Seit jedoch das Vereinigte Königreich ein Drittstaat ist, hat sich die Haltung auf dem Kontinent spürbar verhärtet, ganz besonders im Streit um das Nordirland-Protokoll. In den 2017 begonnenen Brexit-Verhandlungen war Nordirland das schwierigste Kapitel. Die Grenze zwischen dem britischen Norden und der Irischen Republik sollte unbedingt offenbleiben. Doch wie kontrollieren, dass keine Güter aus Nordirland in den Binnenmarkt eindringen, die gegen EU-Vorschriften verstoßen? London und Brüssel einigten sich in dem Protokoll, dass Nordirland Teil des EU-Binnenmarkts für Güter bleibt. Deshalb müssen seither aus Großbritannien kommende Waren an nordirischen Häfen kontrolliert werden. Das aber ist für die probritischen Unionisten eine Provokation. Sie fühlen sich vom Mutterland abgeschnitten. Im vergangenen Jahr gab es kurzzeitig teilweise gewalttätige Proteste in Belfast. Die EU-Mitgliedstaaten sind jedoch nicht zu einer Änderung des von Boris Johnson verhandelten und unterzeichneten Abkommens bereit. "Wir bestehen auf die vollständige Einhaltung der beschlossenen Abkommen, insbesondere bezüglich des Nordirlandprotokolls und des Karfreitagsabkommens. Bei Nicht-Einhaltung der vereinbarten Standards und Verfahren setzen wir auf eine konsequente Anwendung aller vereinbarten Maßnahmen und Gegenmaßnahmen", heißt es etwa im Koalitionsvertrag der neuen Bundesregierung.

Mit dieser deutlichen Richtungsvorgabe ist Berlin nicht allein.
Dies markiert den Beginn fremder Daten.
Genes (1560): PPIL1, NOTCH1, RPL5, RBL1, POLDIP2, HNRNPF, CDK4, RAB7A, PRPF38B, CAST, HMGB1, TNS3, GPS1, AHCTF1, NDUFB10, SUGP2, HPRT1, ACTN4, RPL6, APMAP, ARHGDIA, MCM3AP, MTREX, EDF1, BCKDK, CORO1C, NUP160, MED1, XPOT, RPL21, EIF3D, ZFR, HNRNPL, HIGD1A, COPS5, PRRC2A, PYCR3, CORO7, ZNF622, KRT1, SNAP23, PFKL, TFRC, FAM120A, GTF3C5, PRPF8, GABPA, CTNNA2, POLR3C, ZC3H7A, GALNT2, MLH1, NMT1, RPN2, CPNE3, USP14, AFDN, EXOC6, FXR2, PRDX6, NUP88, CSNK2A2, KRT5, CHORDC1, PCF11, CBR1, NAT10, TP53BP2, MRI1, NIFK, IFT74, KRT17, U2SURP, VPS51, RAB3GAP2, SUPT20H, RBM4, RPL28, MDC1, BCR, FUS, AK4, PGM1, NUP214, RAB5C, KATNAL2, PGD, EIF4G1, BSG, RPL35A, LSM2, SPTAN1, GSR, OBSCN, HMGCS1, SUGP1, BAG3, KRT9, CCDC8, SLC25A24, LGALS1, PREP, CBLL1, SRSF3, PTRH2, KPNA4, TALDO1, ANLN, STX5, NDUFA8, FUBP1, PUF60, WIPI2, BLVRA, HSP90AA1, PTBP3, ETFB, NCAPG, ECI1, NACA, RPS16, ARPC3, FTSJ3, BRIX1, LANCL1, PRKAR2A, PSMD8, CBS, PGK1, CTSC, ZNF250, REPS1, OCIAD1, STIP1, HSPA4, SH3GL1, GPRC5B, PCYOX1, ACACB, AARS1, PSMB5, HAT1, RPL31, RBSN, PSMD4, ADSS2, YWHAE, CLPTM1, TRIP6, UBE2V1, FAU, ACTR2, ATP5MG, MRPS28, VRK1, DIDO1, STAU2, ARID1B, MPP1, DNTTIP2, PEF1, RET, BLMH, ATP5MF, RPL37A, MTHFD1, VPS13C, MAML2, PDE12, FKBP15, PTMA, RPS8, LTA4H, FKBP3, WDR5, EEF1G, RBM22, DNAJB1, DSP, CSRP1, HNRNPAB, NOP2, DERA, CDC42, NELFA, PSME4, RAD21, SF1, TSR1, SON, AXL, SLC25A13, SNRPD2, TRIR, SLC30A7, LEMD3, RNH1, SF3B2, SRI, SMU1, ALYREF, TXNL1, MSH6, ZC3H11A, PAFAH1B1, UQCRC1, PCNP, SCO1, PPP1CB, CEP131, RACK1, RPS25, SRPRB, TAF7L, SMC4, RBM6, RAB10, ESS2, TMED9, RPS28, PSMA4, AP3B1, MT-CO2, EGLN1, RANBP2, TJP1, NUBP2, UBE2L3, ALCAM, TAB2, SPART, PRMT5, PFKP, CNOT8, TST, XRCC6, ACAT2, IRF3, AKR1A1, PSMD10, RPL11, UBE2I, FLNC, FARSB, EPS15L1, LARS1, BPTF, LBR, IGF2BP3, RPL10A, KMT2D, PCBP1, PDK3, PALM2AKAP2, RPS29, RUVBL1, ZC3HAV1, EIF3E, WASHC5, SSRP1, SCAF1, MYH9, MAP1B, EPB41, SNX12, L3MBTL3, HSP90B1, GPI, SUGT1, TRIM28, RPAP3, TMEM33, PPP2R2A, PLP2, PTGES3, PPAT, ANP32A, FN1, SNRPD3, NUP107, PSAT1, EIF4B, CZIB, ASCC3, ZNF687, HBS1L, BCAS2, MIF, NIPBL, RPAP2, PAK2, COX17, SNRPF, CTNND1, JMJD1C, ABCF1, SLC25A1, PRMT7, RPL30, COL1A2, STAT1, DDX39B, CYFIP2, ACLY, AHCY, MAP2K4, LAS1L, TPI1, DNAAF5, PARD3, EIF4H, ITGB1, CA8, SSB, LPCAT1, DDX56, RARS1, LRPPRC, TDRKH, PAICS, RPS9, RIF1, SEH1L, ACOT9, HMGB2, BCCIP, ZYX, AFTPH, VTI1B, SAMM50, CHMP4B, PDCD5, PGLS, DIP2B, VIM, NOC4L, EEF1B2, NCOA6, CTPS1, CHAMP1, MRPS30, LYPLA1, RIC8A, COPRS, DSG2, ENO1, MAPK1, ATP6V1A, TET2, TCF20, VCP, SPCS2, KIAA1671, PRPF19, CTNNA1, MTMR6, RBPJ, EZR, RTN3, SDHB, UPF1, MACROH2A1, PSMC5, ERBIN, PSPC1, INTS12, BOLA2, CEP55, KPNA6, ARID2, EIF4A3, KIF23, LASP1, RAB18, KNOP1, CWC15, SEC23A, POLD3, PSMC6, COIL, RAB35, PDS5A, NUMA1, NR3C1, DIAPH1, PSMB3, GAPVD1, SNRPE, ARL6IP4, MKI67, CNN3, ATP5F1A, IARS2, NSUN2, LRRC59, EDC4, VAMP3, RBBP6, ADSL, NOTCH2, KHSRP, NUFIP2, CCT7, DDX41, RPS19, RAI1, CTBP2, ANK3, RPS2, EIF3F, LETM1, CSDE1, DDX6, NARS1, YARS1, P4HB, WIZ, HAUS6, CAD, SKIC3, SLC25A6, FHL1, COX6B1, CARS1, PPP1CC, LIMA1, EFTUD2, UCHL1, HDAC1, PUS7, KIF5B, GCN1, CAPN1, GTPBP1, PSMD11, FOXK1, DDX46, SEC13, XRCC4, RPS7, CSNK2B, CKAP5, PPM1G, COPB2, RPS12, HSD17B4, ISOC1, SMARCC2, ZC3H14, TJP2, JPT1, PRDX2, RAB5B, KIF11, UBE2Q2, MFF, COPA, CD2BP2, ADD1, EPHX1, CCT6A, WNK1, TXN, RNF2, FKBP8, GMDS, CNOT2, IGF2BP2, FDPS, PSMC3, PDIA6, CYC1, ING3, NT5DC2, TRIP11, PARVA, SERBP1, MUC16, CALD1, PRPSAP1, CCNB1, SSR4, ATP5PB, HDLBP, HSPA8, TTC1, CAMK2G, XPO5, APEX1, MTA2, STX12, NPM1, CDV3, CD44, NUP133, CMTR1, NOSIP, APOO, APRT, NASP, ZFP1, VCPIP1, ZC3H18, RCC2, ABCD3, KRT6A, KIF1B, AHSA1, RPS15A, DDX21, QTRT2, GART, CS, RTN4, ATP6V1D, USP47, PSMD6, TAF9, PLRG1, AIMP1, THRAP3, DDOST, RPL15, HSPH1, SRPRA, RBM39, H4C1, HNRNPH1, PREX1, SNRPD1, TLN1, TNPO1, MSN, TMEM43, PDLIM5, CSK, TRPS1, CAMSAP1, HIC2, KIAA0753, STMN1, AIMP2, OBI1, NUDC, GTF2F2, PQBP1, TMEM205, RAB1B, MBD3, EIF3M, TMPO, UBA2, MAP4K5, TUBA1C, GPN1, CNOT12, MYL6, CDC37, PKM, CALR, TXNDC17, RPS5, CAPZA1, HSP90AB1, NONO, BCL11A, HNRNPUL1, CLIC4, ATP5F1B, PSMD1, EHD1, EIF3H, NAA15, VDAC2, IARS1, TFDP1, RPN1, NELFB, MTCH2, NMD3, APEH, STUB1, FLNB, PHB1, CPSF6, TBCD, AQR, OAT, MTDH, ARID3B, VAT1, GLO1, PRKACG, ALDOA, KYAT3, RBM25, MEMO1, CCT4, ARFGAP2, RPL7, FAM162A, IGF2BP1, RBM14, MCM7, DUT, PRPF4, SART1, PIK3R4, HDAC2, AP2M1, PPP1CA, ACTB, PWP2, POLA2, EFNB1, EIF3L, COPZ1, PLEC, KRT2, PIN4, PCNA, TNRC6A, TWF2, SLK, OTUB1, NOP56, HMOX2, ALDOC, GNL3, PDAP1, TOP2B, UBA3, RPS20, EIF1, RSRC2, MPG, SCYL1, CYB5R3, RAB11FIP1, TCOF1, PNP, NOLC1, MAGED2, USP9X, STEEP1, KPNA2, SSR3, EIF3B, FASN, ZBTB21, ZNF281, YWHAZ, VPS35, ASNS, GCFC2, WASHC2C, HM13, GDI2, DVL3, ERCC6L, SRPK1, TWF1, DAD1, PRCC, MCM5, SNX9, RBM17, FABP5, PPIA, EIF3G, HNRNPK, PHF21A, FADS2, TAGLN2, PPIL4, CPNE1, SRP14, POLA1, USP7, SRP68, RAB21, MPDU1, CBX3, DHX36, NELFE, COPS2, PDIA4, BTF3, PIK3C2A, TES, PC, TRIP13, DDX5, WDR77, KIFBP, NBN, PUM1, HSPD1, CCT3, ARHGAP1, SUB1, ADH5, ZMYM4, TSLIG3B, DPP3, MCCC1, NEDD1, MAVS, MTAP, SRSF11, CUX1, NAP1L1, CDC23, AASDHPPT, DARS2, MRPL21, HUWE1, PRAF2, BRCA1, MGA, BUB3, PPP1R10, DCP1B, SLC25A11, SLC25A5, EPS15, NUP98, FAM3C, RAE1, ELOB, DSTN, NUP93, EPB41L2, PRPF6, TSFM, MAML1, TUBB8, PITPNB, IRF2BP2, ESYT1, TFCP2, BYSL, USP39, DDX1, AARSD1, RPL3, CAPN2, TRMT112, SEC22B, PTPN11, CDC73, MLEC, SPCS1, ISYNA1, DDB1, BMS1, CHERP, RANBP1, COPG1, ZNF699, RTCB, MOV10, ZMYND8, NOL6, PALLD, CAPRIN1, SNRPC, NANS, ARF4, IRAK1, RRM1, CANX, OSBPL11, CEP192, EPRS1, DNMT1, CAND1, ZNF185, CASP8, TTLL12, TUBB4A, STAG2, TMED10, TCERG1, RFC5, SF3B3, RPL12, CDK6, SEC31A, NCAPD2, IDH2, PARP1, GEMIN5, XPO7, AP3D1, PSMB2, STAU1, FEN1, DHX15, PKN2, SRP9, SALL2, G6PD, ILKAP, NSFL1C, PSMC2, MRPS27, ACP1, ZNF318, UBE2K, RPS6, SHMT2, NANP, TP53, PPME1, GPATCH4, CCT2, MRTO4, UBAP2, RPS13, CCNT1, RPS4X, GPKOW, ILF2, ARPC2, TOMM40, XRCC5, CCT8, CSTF3, RPL27, DNAJB4, ESD, SRRM2, TTC28, LIN54, ATP2A2, TBL3, NUP50, PRPSAP2, MCM6, DRG2, GNB1, PAF1, PROCR, PPP2R1A, RPS18, HSPA9, CNN2, WRNIP1, RPS23, WAC, S100A10, PIK3R1, ARPC4, GNAI2, DNM2, TKT, ETFA, KRI1, CWF19L2, IQGAP1, PRPF31, HSPB1, ARSF, ABI1, GIT1, ANKFY1, G3BP1, SLC1A5, MAP4, DDRGK1, JCAD, RPS14, EXOSC9, VARS1, RBM10, UBE2M, AKAP12, RBM33, NOP58, NT5DC1, HNRNPR, PSMA1, UBE2O, STRAP, BCAS3, EIF3K, DDX42, OSGIN1, MCM3, RANBP3, NXF1, NAMPT, OCLN, MRE11, PFKM, ADISSP, NCLN, GNPNAT1, RPL36, BCAP31, TASOR, PEAK1, TRIM33, EBNA1BP2, ELAC2, COX4I1, RTF1, GDI1, RPS6KA3, EWSR1, RHOG, DDX17, TOX4, TUBB, MCMBP, RBM26, ACTR3, ZCCHC8, YME1L1, ANP32B, SLIRP, SLC3A2, PLS3, LDHB, SLC25A3, ACSL3, PRXL2A, PSMC1, DPYSL2, LMNA, SNX1, RPS3A, CNOT9, PSMG1, RFC2, TIMM50, NOL11, NDUFB5, CTTN, RPL14, ARFGAP1, MACROD1, EIF4A1, SLC16A1, EIF4G2, PCCA, CHAF1A, PSMA6, MDH2, YLPM1, WDCP, ACIN1, DNM1L, IPO5, PRKDC, WAPL, BBX, SYNCRIP, ZNF384, STIM1, PREPL, KRT4, SAPCD2, TIMM44, DCTD, YEATS2, EIF3A, WDR70, ICE1, GNL2, HNRNPD, LONP1, RPA1, NKRF, GAPDH, DVL2, RPL9, SMCHD1, USP5, GBE1, USP34, PRDX4, NOP14, PSMD3, PSME2, ACAT1, GAMT, RPL23, CNPY2, AGK, MEF2D, RECQL, ADAR, RNASEH2B, EPB41L3, KRT10, VAPA, HSD17B10, SNW1, SURF6, KRT19, STRN4, RANGAP1, MSH2, YTHDF2, SVIL, TTF2, FKBP1A, TNRC6B, UBAP2L, UBA1, ILF3, FIP1L1, OGA, ACTBL2, PMPCB, AHNAK, PHF5A, ACACA, GNAS, DDX39A, CCDC50, EEF2, CKAP4, BAIAP2, CCAR1, MPI, CSTF2T, TBCA, ROMO1, PABPC1, PATL1, XPO1, TSN, AGFG1, KPNB1, SLU7, CIAPIN1, ZNF236, RTCA, ADD3, ESF1, RHOC, NUP155, PGM2, WDR75, MFAP1, PA2G4, DHFR, LDHA, EIF4G3, KHDRBS1, EEF1D, MTA1, CELF1, FSCN1, SPAG9, MMGT1, RBM27, RPSA, TYMS, RPL35, SF3A1, PPP5C, HSPA4L, RNF169, MCAM, COPG2, FBL, CCDC88A, PIAS2, CHD8, TUFM, ANXA5, ENAH, MAPK3, DNAJC11, KRT79, LMAN1, KRT18, EIF2B4, IGF2R, RABL6, EFHD2, RBBP4, RAB1A, PYGB, TRMT6, ALMS1, SFPQ, UBXN4, CEP170, SRP72, RFC3, SCYL2, PSMD13, RPL18A, LUZP1, SEC16A, USP10, EIF2B2, EEF1A2, BAX, NHLRC2, ANXA1, ZFYVE16, LUC7L3, KNL1, RPL17, BCAT2, RO60, PRDX3, ZNF638, SNX18, PFN2, CCDC47, RPS21, CMC1, MCM2, CNP, VPS26A, CAPZA2, LMAN2, GOSR1, ECPAS, HSPA5, PDXDC1, SANBR, EIF2B1, PGRMC2, STRN, TIMM13, PES1, FKBP4, STT3A, MYBL2, PITRM1, PSME3, RPL18, TRIM25, PARK7, HNRNPDL, HP1BP3, TPD52L2, FUBP3, MAP4K2, TOMM22, TPX2, SAFB2, CSTB, SCD, TARS1, QSER1, FRG1, RPL13, RPL4, IMPDH2, MASTL, PRIM2, TUBB6, PTBP1, COPB1, FBXO22, RSL1D1, PDLIM3, SRP54, RPS17, HSPBP1, U2AF2, DNAJC7, EHBP1, COMMD4, SEC61A1, ERH, MATR3, SEC23IP, POLDIP3, ACTN1, KMT2A, UBE2V2, ATIC, CARD11, NUP37, HSDL2, SMARCE1, EIF2S2, FERMT2, PSMA3, SNU13, TBC1D15, HK1, POLR2B, PRKCSH, ATP6V1H, NAP1L4, ALDH9A1, AGTPBP1, CD59, NSF, NAPA, CD81, RHEB, PFN1, ABCE1, CNOT1, SNRNP200, EIF6, EHMT1, PSMB1, ARHGAP21, MON2, GSK3B, PPA1, FKBP2, PPIH, MYH10, CACTIN, PHF2, DAP3, GMPS, WDR1, GATAD2A, INPPL1, KDM3B, CFDP1, ADNP, CAPNS1, SERPINH1, GTF3C4, UFC1, OSBP, DHX30, IGBP1, UNC45A, YBX1, PSMD7, LAMTOR1, NPEPPS, MRPS2, AP3S1, TRMT10C, PRDX1, RPL7A, HACD3, DYNC1H1, RRP8, CLTC, BZW1, CAT, CNOT3, WDR43, FLYWCH2, ACOT7, APBB1, SNRPA1, CCAR2, GFPT1, SMC2, TRIP12, AFG3L2, SFXN1, BCLAF1, KTN1, SNX2, SF3B1, TBC1D12, PTPN1, PDLIM1, HCFC1, DCTN1, FLNA, LARP1, RHOA, SORD, STX7, DHX16, RPL29, AK2, ESRP1, PSMD12, RIMOC1, PLIN3, DHX9, SMARCA5, SND1, RPL24, RPL38, PCM1, KRT8, KRT13, TIPRL, GSTP1, CLIC1, MDH1, CGN, SPDL1, HADHA, EIF2S1, SURF4, ALDH7A1, HSD17B12, ARFIP2, SF3A3, TMX1, CKB, YAP1, IPO7, AP1M1, HACL2, INCENP, ARF5, RTF2, NCOR2, BZW2, RPS11, MTPAP, SCAMP1, PELP1, CAP1, CLINT1, NCOR1, KARS1, TRAP1, SRSF10, MAPRE1, UBTF, PHB2, LRIF1, RPL32, GIGYF2, PARN, PSME1, HNRNPM, SLC7A5, COLGALT1, DRG1, PCMT1, NUP58, DBN1, TKFC, CCT5, PSMD2, RHOT2, VAPB, YWHAQ, EHD4, H1-2, BICD2, PCBP2, HNRNPA0, SRM, KRT14, CFL1, ATP1B3, CC2D1A, PPP6R3, FXR1, NTPCR, STRBP, TMED2, GIPC1, RFC4, DHX29, PHF3, ELP1, KPNA1, CBX5, RPL27A, NSDHL, SPTLC1, IK, SAFB, SRSF9, EXOSC3, ARID1A, NDUFA9, MYO6, RRAS2, SCAMP3, PRRC2C, TXNRD1, RPL22, CSE1L, RSF1, GSTO1, PHGDH, NACC1, HNRNPU, SPEN, DEK, XRN2, PPP2R5D, AKR1B1, GRHPR, EMD, SETX, FLOT1, IST1, CRKL, GTF2I, NEDD8, FASTKD4, RRM2, TOPBP1, MRTFB, ATP1A1, SNX5, ALDH18A1, CDK13, DBNL, MCM4, PFAS, VDAC3, SDHA, GYS1, CARM1, EIF4E2, DNAJC8, CSTF1, TBCB, RALY, CAMSAP3, DCTN2, BANF1, EIF5B, STT3B, CISD2, SUMO1, SEC23B, GANAB, VDAC1, CSRP2, API5, BCOR, SYMPK, DYNC2H1, SUPT16H, NUP153, RPLP1, TOR1AIP1, CADM1, TPR, EMSY, RALA, CACYBP, RAB14, YWHAH, SART3, RADX, STAT3, SQSTM1, CRNKL1, DHX38, ZMPSTE24, MED17, VTN, COX6C, RPL8, MTA3, PRDX5, OXSR1, COL1A1, NOC2L, AAMDC, CD2AP, SIX4, COMMD9, CORO1B, PDIA3, FAM114A2, CUL2, ELAVL1, TMEM165, ATXN2L, PLEKHA5, VCL, ARID4A, MTR, TTK, RPL23A, ZC3H4, RANBP9, PRPF3, PSMB6, CDK1, GATAD2B, AGL, FARSA, ABCB7, ERO1A, LUC7L2, GPX4, DDX18, AKAP1, NUP62, TUBB4B, MANF, TMEM109, CAPZB, CHMP5, DARS1, HNRNPA3, MYH14, PDCD4, TARDBP, NCAPH, PRPF40A, COMT, NUP205, RAN, RAB6C, RUVBL2, POFUT1, RPRD2, TCP1, SWAP70, TFIP11, TCF25, SEC61B, NIT2, GLRX3, LIMD1, SF3B6, BICRA, ACTG1, PIH1D1, AP3M1, TAF9B, PRRC2B, PGAM1, MAPK14, CSTF2, RPS3, SMS, RAB13, POLD1, RCC1, NSRP1, PRMT1, RPS6KA1, NARS2, MAT2A, RAI14, UTP14A, ZMYM2, CDC5L, ATXN10, RNPEP, PEBP1, RBM12, NUCLEOLIN, TK1, AKAP11, PIN1, HNRNPA2B1, RPS24, KRT16, RPL19, DKC1
Column: mmc2.xlsx-A_Data_Samples_530-535_in293-Gene_names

Vergangenen November schlossen sich die europäischen Reihen um Frankreichs Präsident Emmanuel Macron, als dieser Johnson im Fischereistreit mit Blockaden der für die Briten existenziellen Handelsroute Calais-Dover drohte. Laut Brexit-Vertrag steht es beiden Seiten offen, bei Verstößen Teile oder den ganzen Vertrag auszusetzen und damit "Gegenmaßnahmen" einzuleiten.

Angesichts des wirtschaftlichen Schadens, den die Corona-Pandemie auch in Großbritannien anrichtet, will Johnson für das Nordirland-Protokoll ein solches gesamtbritisches Risiko offensichtlich nicht eingehen. Statt zu drohen, will Truss jetzt die Durchführung der Vorschriften verbessert sehen. Schon im Oktober hatte EU-Kommissar Sefcovic ein Papier vorgelegt, das etwa die Kontrollen von für Ulster bestimmte Güter aus Großbritannien um 80 Prozent reduzieren soll. Die europäische Seite hatte zudem rechtliche Regeln geändert, damit die Versorgung mit medizinischen Produkten kurzfristig sichergestellt wurde.

Ungeklärte Fragen

Aber viele Fragen sind offen. So haben die Europäer noch immer nicht den vereinbarten vollen Zugriff auf die britischen Daten, um den Handel über die Irische See zu überwachen. Vertreter des EU-Parlaments werden ungeduldig. "Was bedeutet ,jetzt'? ,Jetzt' hören wir schon so lange", beschwert sich Bernd Lange, SPD-Abgeordneter und Vorsitzender des Handelsausschusses im Europäischen Parlament über Sefcovics Ansage vom vergangenen Freitag, "jetzt" die offenen Fragen abzuräumen. 

Die Autorin ist Korrespondentin der "Welt" in London.